Go through the material and copy every line in which "apolipoprotein" appears.

****

Gene list: phosphoprotein phosphatase activity (GO:0004721)
Species: Drosophila melanogaster
Database: FlyEnrichr library GO Molecular Function 2018
Set type: genes annotated to a Gene Ontology molecular function

Genes (90):
CG42327, primo-1, PpN58A, Argp, PpD6, Ptpmeg2, ttm2, Phlpp, puc, Mtmr6, primo-2, PpY-55A, mtm, CanA-14F, Ppm1, Lar, CG8584, Pten, Mkp, CG32488, stg, CG7378, Pp2B-14D, CG11597, Ptp99A,
Pgam5-2, Dd, rdgC, Pp1alpha-96A, twe, CG15739, PRL-1, Ptpmeg, CanA1, fig, Mkp3, Ptp4E, Pgam5, CG15035, Ptp52F, CG14297, Pdp, CG5567, Pp1-Y1, PTP-ER, CG17746, CG10376, CG10417, CG3632, hzg,
Cdc14, ssh, CG17598, mRNA-cap, IA-2, CG5577, Pp1-87B, CG12078, Pp1-Y2, PpV, Pp2A-29B, Nil, CG15528, CG11291, Ublcp1, flw, CG10089, Ptp61F, Pp4-19C, CG7115, MKP-4, alph, ttm50, eya, mts,
PTPMT1, tws, Pp1-13C, CG13197, CG2680, Ptp10D, Pp2C1, PpD5, Sur-8, PpD3, ttm3, CG10352, csw, CG12091, CG32487
pulmonary valve formation (GO:0003193)
Mus musculus, miEAA, GO Annotations indirect mature

microRNAs (20):
mmu-miR-144-3p mmu-miR-466i-3p mmu-miR-709 mmu-miR-5135 mmu-miR-466q mmu-miR-8118 mmu-miR-466f-3p mmu-miR-298-5p mmu-miR-16-1-3p mmu-miR-503-3p mmu-miR-1195 mmu-miR-329-3p mmu-miR-3089-5p mmu-miR-672-3p mmu-miR-669c-3p mmu-miR-335-3p mmu-miR-467f mmu-miR-1199-5p mmu-miR-362-3p mmu-miR-7212-3p
Tmx1 Tnf Tnfaip2 Tnfaip3 Tnfaip8 Tnfaip8l2 Tnfaip8l3 Tnfrsf11b Tnfrsf1a Tnfrsf22 Tnfrsf26 Tnfrsf4 Tnfsf13 Tnik Tnip1 Tnip2 Tnk1 Tnk2 Tnks Tnnc1 Tnni1 Tnni3 Tnnt1 Tnpo1 Tnpo2
Tnrc18 Tnrc6b Tnrc6c Tns1 Tns3 Tns4 Tnxb Toe1 Tomm20 Tomm20l Tomm22 Tomm40 Tomm40l Tomm5 Tomm7 Tomt Top1 Top2a Top6bl Topbp1 Topors Tor1aip1 Tor2a Tor3a Tox2
Tox4 Tpbg Tpcn2 Tpd52 Tpd52l2 Tph2 Tpi1 Tpm1 Tpm3 Tpm3-rs7 Tpm4 Tpp2 Tppp3 Tpr Tprg1 Tprkb Tprn Tpsg1 Tpst1 Tpst2 Tpx2 Tra2a Trabd Trac Tradd
Traf1 Traf2 Traf3ip2 Traf3ip3 Traip Traj11 Traj27 Traj52 Traj59 Traj6 Trak1 Tram1 Tram2 Trap1 Trappc12 Trappc2b Trav18 Trbv19 Trdmt1 Trdn Trdv2-2 Trdv4 Treh Treml1 Trf
Trgv1 Trhde Trhr Trib1 Trib2 Tril Trim13 Trim15 Trim16 Trim17 Trim2 Trim24 Trim28 Trim34a Trim36 Trim44 Trim45 Trim46 Trim47 Trim50 Trim63 Trim66 Trim67 Trim68 Trim7
Trim72 Triml1 Triobp Trip12 Trip4 Triqk Trmt1 Trmt10a Trmt10c Trmt13 Trmt2a Trmt2b Trmt44 Trmt6 Trmu Trnau1ap Trnp1 Trp53bp1 Trp53i13 Trp53inp2 Trp53rka Trp53rkb Trp73 Trpa1 Trpc2
Trpc6 Trpm1 Trpm2 Trpm3 Trpm5 Trpm6 Trpm7 Trpm8 Trps1 Trpv2 Trpv4 Trrap Trub1 Try10 Try4 Try5 Tsc22d1 Tsc22d2 Tsc22d3 Tsc22d4 Tsen15 Tsen2 Tsen34 Tsen54 Tshz1
Tsku Tsn Tsnax Tsnaxip1 Tspan1 Tspan14 Tspan17 Tspan4 Tspan8 Tspan9 Tspoap1 Tspyl5 Tsr1 Tsr3 Tssc4 Tssk6 Tst Tstd2 Ttc13 Ttc14 Ttc21b Ttc22 Ttc23 Ttc23l Ttc24
Ttc27 Ttc28 Ttc29 Ttc32 Ttc36 Ttc39a Ttc39b Ttc39c Ttc39d Ttc6 Ttc7 Ttc8 Ttf1 Ttf2 Ttk Ttl Ttll1 Ttll10 Ttll13 Ttll5 Ttll6 Ttll7 Ttll8 Ttll9 Ttn
Ttr Ttyh1 Ttyh2 Tuba1a Tuba1c Tuba4a Tubal3 Tubb1 Tubb4b Tube1 Tubgcp3 Tubgcp4 Tuft1 Tulp1 Tulp3 Tunar Tut7 Tvp23a Twf1 Twf2 Twist1 Txk Txn1 Txn2 Txndc16
Txnip Txnl4b Txnrd2 Tyms Tyro3 Tyrp1 Tyw2 Tyw5 U2af1 U2surp Uap1 Uba1 Uba2 Uba5 Uba52 Uba7 Ubac1 Ubald1 Ubald2 Ubap2 Ubash3b Ubb Ubc Ube2d1 Ube2d2a
Ube2d3 Ube2e1 Ube2f Ube2fb Ube2g2 Ube2i Ube2j2 Ube2k Ube2q1 Ube2q2 Ube2v1 Ube2w Ube3a Ube3d Ube4a Ube4b Ubiad1 Ubl3 Ubl4a Ubl5 Ublcp1 Ubn2 Ubp1 Ubqln4 Ubr1
Ubr2 Ubr5 Ubxn10 Ubxn11 Ubxn2b Ubxn6 Ubxn8 Uck1 Uck2 Ucp2 Ufd1 Ufl1 Uggt1 Ugp2 Ugt1a5 Ugt1a6a Ugt2a3 Ugt2b36 Ugt2b38 Ulk4 Umod Unc13a Unc13c Unc50 Unc5b
Unc5c Unc5d Unc79 Unc80 Ung Unk Uox Upb1 Upf2 Upf3a Upk2 Upk3bl Upp1 Upp2 Uqcc3 Uqcc4 Uqcc6 Uqcr10 Uqcrc1 Uqcrc2 Uqcrfs1 Uqcrh Uqcrq Urb1 Urgcp
Uros Usb1 Use1 Usf3 Usp10 Usp12 Usp14 Usp15 Usp16 Usp17lb Usp18 Usp19 Usp2 Usp20 Usp21 Usp22 Usp25 Usp28 Usp29 Usp3 Usp33 Usp34 Usp36 Usp37 Usp38
Usp39 Usp4 Usp42 Usp43 Usp44 Usp46 Usp47 Usp48 Usp49 Usp5 Usp54 Usp6nl Uspl1 Ust Utp14a Utp18 Utp23 Utp25 Utp3 Utp4 Uxs1 Vac14 Vamp2 Vangl1 Vangl2
Vars1 Vars2 Vasp Vat1l Vav2 Vax2 Vcl Vcpip1 Vcpkmt Vdac1 Vdac2 Vegfa Vegfb Vegfc Veph1 Vgf Vgll4 Vil1 Vim Vipas39 Vma12 Vmac Vmn1r183 Vmn1r19 Vmn1r196
Vmn1r212 Vmn1r4 Vmn1r42 Vmn2r30 Vmn2r51 Vmp1 Vnn1 Vpreb1b Vpreb3 Vps11 Vps13b Vps13c Vps13d Vps16 Vps28 Vps29 Vps33a Vps35 Vps35l Vps36 Vps37d Vps45 Vps4a Vps50 Vps53
Vps72 Vps9d1 Vsig10 Vsir Vsnl1 Vstm5 Vtcn1 Vti1a Vwa2 Vwa3a Vwa3b Vwa5a Vwa8 Vwc2 Wac Wars1 Wasf2 Washc2 Washc4 Wbp11 Wbp1l Wdcp Wdfy1 Wdfy2 Wdfy3
Wdhd1 Wdpcp Wdr1 Wdr24 Wdr33 Wdr38 Wdr41 Wdr48 Wdr53 Wdr6 Wdr62 Wdr7 Wdr70 Wdr75 Wdr77 Wdr83 Wdr86 Wdr89 Wdr90 Wdr93 Wdtc1 Wee1 Wfdc15b Wfdc2 Wfikkn1
Wfikkn2 Whamm Whrn Wipf1 Wipi1 Wipi2 Wls Wnk1 Wnk2 Wnt10b Wnt16 Wnt5b Wnt6 Wnt8a Wnt8b Wrap53 Wrap73 Wsb1 Wsb2 Wscd1 Wtap Wwc1 Wwc2 Wwox Wwp2
Wwtr1 Xaf1 Xbp1 Xiap Xkr4 Xkr6 Xlr5b Xpa Xpnpep1 Xpo6 Xpo7 Xpot Xrcc4 Xrcc6 Xrn2 Xtbd1 Xxylt1 Xylb Xylt1 Yap1 Yars1 Ybx1 Ybx2 Ybx3 Yeats4
Yif1a Yif1b Yipf1 Yipf2 Yipf4 Yjefn3 Yju2 Ylpm1 Ypel3 Ypel5 Yrdc Ywhab Ywhae Ywhag Ywhah Ywhaq Ywhaz Zan Zap70 Zbbx Zbed3 Zbtb11 Zbtb12 Zbtb16 Zbtb32
Zbtb37 Zbtb40 Zbtb43 Zbtb44 Zbtb48 Zbtb49 Zbtb7a Zbtb7b Zbtb8b Zc2hc1a Zc3h11d Zc3h12a Zc3h14 Zc3hav1 Zc3hav1l Zc3hc1 Zcchc14 Zcchc17 Zcchc4 Zcchc7 Zcchc8 Zdbf2 Zdhhc12 Zdhhc13 Zdhhc16
Zdhhc17 Zdhhc18 Zdhhc19 Zdhhc21 Zdhhc23 Zdhhc25 Zdhhc4 Zdhhc6 Zdhhc7 Zdhhc8 Zeb1 Zeb2 Zer1 Zfand2b Zfand3 Zfand5 Zfas1 Zfhx2 Zfhx3 Zfhx4 Zfp1006 Zfp1007 Zfp12 Zfp142 Zfp148
Zfp157 Zfp160 Zfp169 Zfp174 Zfp182 Zfp184 Zfp207 Zfp212 Zfp213 Zfp219 Zfp229 Zfp235 Zfp236 Zfp263 Zfp266 Zfp267 Zfp27 Zfp276 Zfp28 Zfp280b Zfp281 Zfp292 Zfp296 Zfp3 Zfp317
Zfp322a Zfp324 Zfp326 Zfp335 Zfp346 Zfp352 Zfp354a Zfp36 Zfp367 Zfp36l1 Zfp36l2 Zfp382 Zfp385b Zfp385c Zfp395 Zfp408 Zfp423 Zfp426 Zfp428 Zfp438 Zfp444 Zfp449 Zfp454 Zfp462 Zfp473
Zfp507 Zfp511 Zfp513 Zfp521 Zfp523 Zfp526 Zfp532 Zfp536 Zfp541 Zfp551 Zfp558 Zfp560 Zfp563 Zfp568 Zfp57 Zfp579 Zfp592 Zfp593 Zfp60 Zfp606 Zfp609 Zfp617 Zfp619 Zfp623 Zfp628
Zfp64 Zfp644 Zfp65 Zfp652 Zfp655 Zfp661 Zfp664 Zfp667 Zfp668 Zfp691 Zfp697 Zfp7 Zfp703 Zfp704 Zfp706 Zfp707 Zfp709 Zfp710 Zfp712 Zfp729a Zfp74 Zfp747l1 Zfp763 Zfp764 Zfp764l1
Zfp768 Zfp771 Zfp777 Zfp780b Zfp786 Zfp787 Zfp791 Zfp799 Zfp804a Zfp809 Zfp810 Zfp82 Zfp820 Zfp825 Zfp827 Zfp830 Zfp846 Zfp850 Zfp865 Zfp872 Zfp874b Zfp93 Zfp936 Zfp94 Zfp944
Zfp945 Zfp947 Zfp948 Zfp951 Zfp952 Zfp957 Zfp961 Zfp976 Zfp995 Zfp998 Zfpm1 Zfr2 Zfx Zfyve16 Zfyve27 Zg16 Zic3 Zkscan17 Zkscan2 Zkscan3 Zkscan5 Zkscan6 Zmat5 Zmiz1 Zmpste24
Zmym3 Zmym6 Zmynd12 Zmynd15 Zmynd8 Znfx1 Zng1 Znhit3 Znrd2 Znrf1 Znrf2 Zpbp Zpbp2 Zranb2 Zrsr2 Zscan10 Zscan12 Zscan21 Zscan29 Zscan4c Zswim3 Zswim4 Zswim5 Zswim9 Zwint
Zyg11a Zzef1
- Ankmy2: (TS28, western) PMID:25077969
- Ankrd1: (TS28, knock-in reporter) PMID:24194600; (TS26, RT-PCR) PMID:33195213; 1 more
- Ankrd17: (TS21, RT-PCR) PMID:17431699
- Ankrd26: (TS28, northern) PMID:18162531
- Ankrd27 (ankyrin repeat domain 27): (TS28, RT-PCR) PMID:16525121
- Ankrd37: (TS28, RT-PCR) PMID:31202927
- Ankub1: (TS28, knock-in reporter) PMID:24194600
- Ano1: (TS22, RNA in situ) PMID:14681479
- Ano6 (anoctamin 6): (TS28, RT-PCR) PMID:22936354
- Anp32a: (TS22, RNA in situ) PMID:14681479
- Antkmt: (TS28, knock-in reporter) PMID:24194600
- Antxr1: (TS28, immunohistochemistry) PMID:29863500; (TS28, RT-PCR) PMID:32244499; 1 more
- Anxa1: (TS28, western) PMID:24187664
- Anxa4: (TS23, RNA in situ) PMID:21267068
- Anxa5: (TS28, RT-PCR)
- Anxa8: (TS28, RT-PCR) PMID:28546511; (TS28, northern) PMID:17082908
- Anxa9: (TS23, RNA in situ) PMID:21267068
- Aoc3: (TS22, western) PMID:18729210; (TS28, western) PMID:18729210
- Aopep: (TS28, northern) PMID:17803194
- Ap1g1: (TS28, knock-in reporter) PMID:24194600
- Ap1m2: (TS23, RNA in situ) PMID:21267068
- Ap2b1: (TS28, RT-PCR) PMID:12383505; (TS22, RNA in situ) PMID:14681479
- Ap2m1: (TS22, RNA in situ) PMID:14681479
- Ap3s2: (TS28, knock-in reporter) PMID:24194600
- Ap4e1: (TS28, knock-in reporter) PMID:24194600
- Apba2: (TS22, RNA in situ) PMID:14681479
- Apbb1ip: (TS28, northern) PMID:9407065
- Apc (APC, WNT signaling pathway regulator): (TS28, RT-PCR); (TS23, RNA in situ) PMID:21267068; 2 more
- Apex1: (TS23, RNA in situ) PMID:21267068
- Apln: (TS23, RNA in situ) PMID:21267068; (TS28, knock-in reporter) PMID:24194600
- Aplnr: (TS28, knock-in reporter) PMID:24194600
- Aplp1: (TS28, northern) PMID:7539437
- Apoa1: (TS23, immunohistochemistry) PMID:21756353; (TS25, RT-PCR) PMID:19106236; 5 more
- Apoa2: (TS26, RT-PCR) PMID:19106236; (TS25, RT-PCR) PMID:19106236; 2 more
- Apoa5 (apolipoprotein A-V): (TS23, RNA in situ) PMID:21267068
- Apob: (TS28, RNase protection) PMID:10553000; (TS28, RT-PCR) PMID:9026532; 1 more
- Apobec3 (apolipoprotein B mRNA editing enzyme, catalytic polypeptide 3): (TS22, RNA in situ) PMID:14681479
- Apoc2 (apolipoprotein C2): (TS24, RT-PCR) PMID:19106236; (TS23, RT-PCR) PMID:19106236; 5 more
- Apod: (TS28, RT-PCR) PMID:32559215
- Apoe: (TS23, RT-PCR) PMID:19106236; (TS25, RT-PCR) PMID:19106236; 5 more
- Apof: (TS28, knock-in reporter) PMID:24194600
- Apoh: (TS25, RT-PCR) PMID:19106236; (TS24, RT-PCR) PMID:19106236; 2 more
- App (amyloid beta precursor protein): (TS22, RNA in situ) PMID:14681479; (TS22, RNA in situ) PMID:12466854; 3 more
- Appl1: (TS28, western) PMID:20665729; (TS26, western) PMID:20665729
- Appl2: (TS28, western) PMID:20665729
- Aprt: (TS22, RNA in situ) PMID:14681479
- Aptx: (TS28, knock-in reporter) PMID:24194600
- Aqp1: (TS25, RT-PCR) PMID:24939938; (TS28, knock-in reporter) PMID:24194600
- Aqp4: (TS23, RNA in situ) PMID:21267068
- Aqp5 (aquaporin 5): (TS26, western) PMID:35682694; (TS26, western) PMID:28811219; 23 more
- Aqp8: (TS28, RT-PCR) PMID:9388476
- Ar: (TS24, RT-PCR) PMID:16337335; (TS25, RT-PCR) PMID:16337335; 3 more
- Araf: (TS28, northern) PMID:10704835; (TS28, northern) PMID:1690378
- Arap1: (TS28, knock-in reporter) PMID:24194600
- Areg: (TS25, RT-PCR) PMID:18069687; (TS26, RT-PCR) PMID:18069687; 4 more
- Arf1: (TS28, knock-in reporter) PMID:24194600
- Arf3: (TS22, RNA in situ) PMID:14681479
- Arf6: (TS28, RNA in situ) PMID:21069828; (TS27, RNA in situ) PMID:21069828; 5 more
- Arfgap2: (TS24, RNA in situ) PMID:15226823
- Arg1: (TS28, RT-PCR); (TS27, RNA in situ) PMID:12049781
- Arg2: (TS22, RNA in situ) PMID:14681479
- Arglu1: (TS28, RT-PCR) PMID:30698747
- Arhgap11a: (TS22, RNA in situ) PMID:14681479
- Arhgap20: (TS27, RT-PCR) PMID:17567914
- Arhgap32 (Rho GTPase activating protein 32): (TS28, western) PMID:17663722; (TS28, northern) PMID:12819203
- Arhgap39: (TS28, western) PMID:28368047
- Arhgap5: (TS22, RNA in situ) PMID:14681479; (TS22, RNA in situ) PMID:17953485; 1 more
- Arhgdib: (TS28, northern) PMID:7512369
- Arhgdig (Rho GDP dissociation inhibitor gamma): (TS28, northern) PMID:8939998; (TS22, RNA in situ) PMID:30728831
- Arhgef1: (TS28, western) PMID:27489999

****

#### [EXERCISE SOLUTION]
- Apoa5 (apolipoprotein A-V): (TS23, RNA in situ) PMID:21267068
- Apobec3 (apolipoprotein B mRNA editing enzyme, catalytic polypeptide 3): (TS22, RNA in situ) PMID:14681479
- Apoc2 (apolipoprotein C2): (TS24, RT-PCR) PMID:19106236; (TS23, RT-PCR) PMID:19106236; 5 more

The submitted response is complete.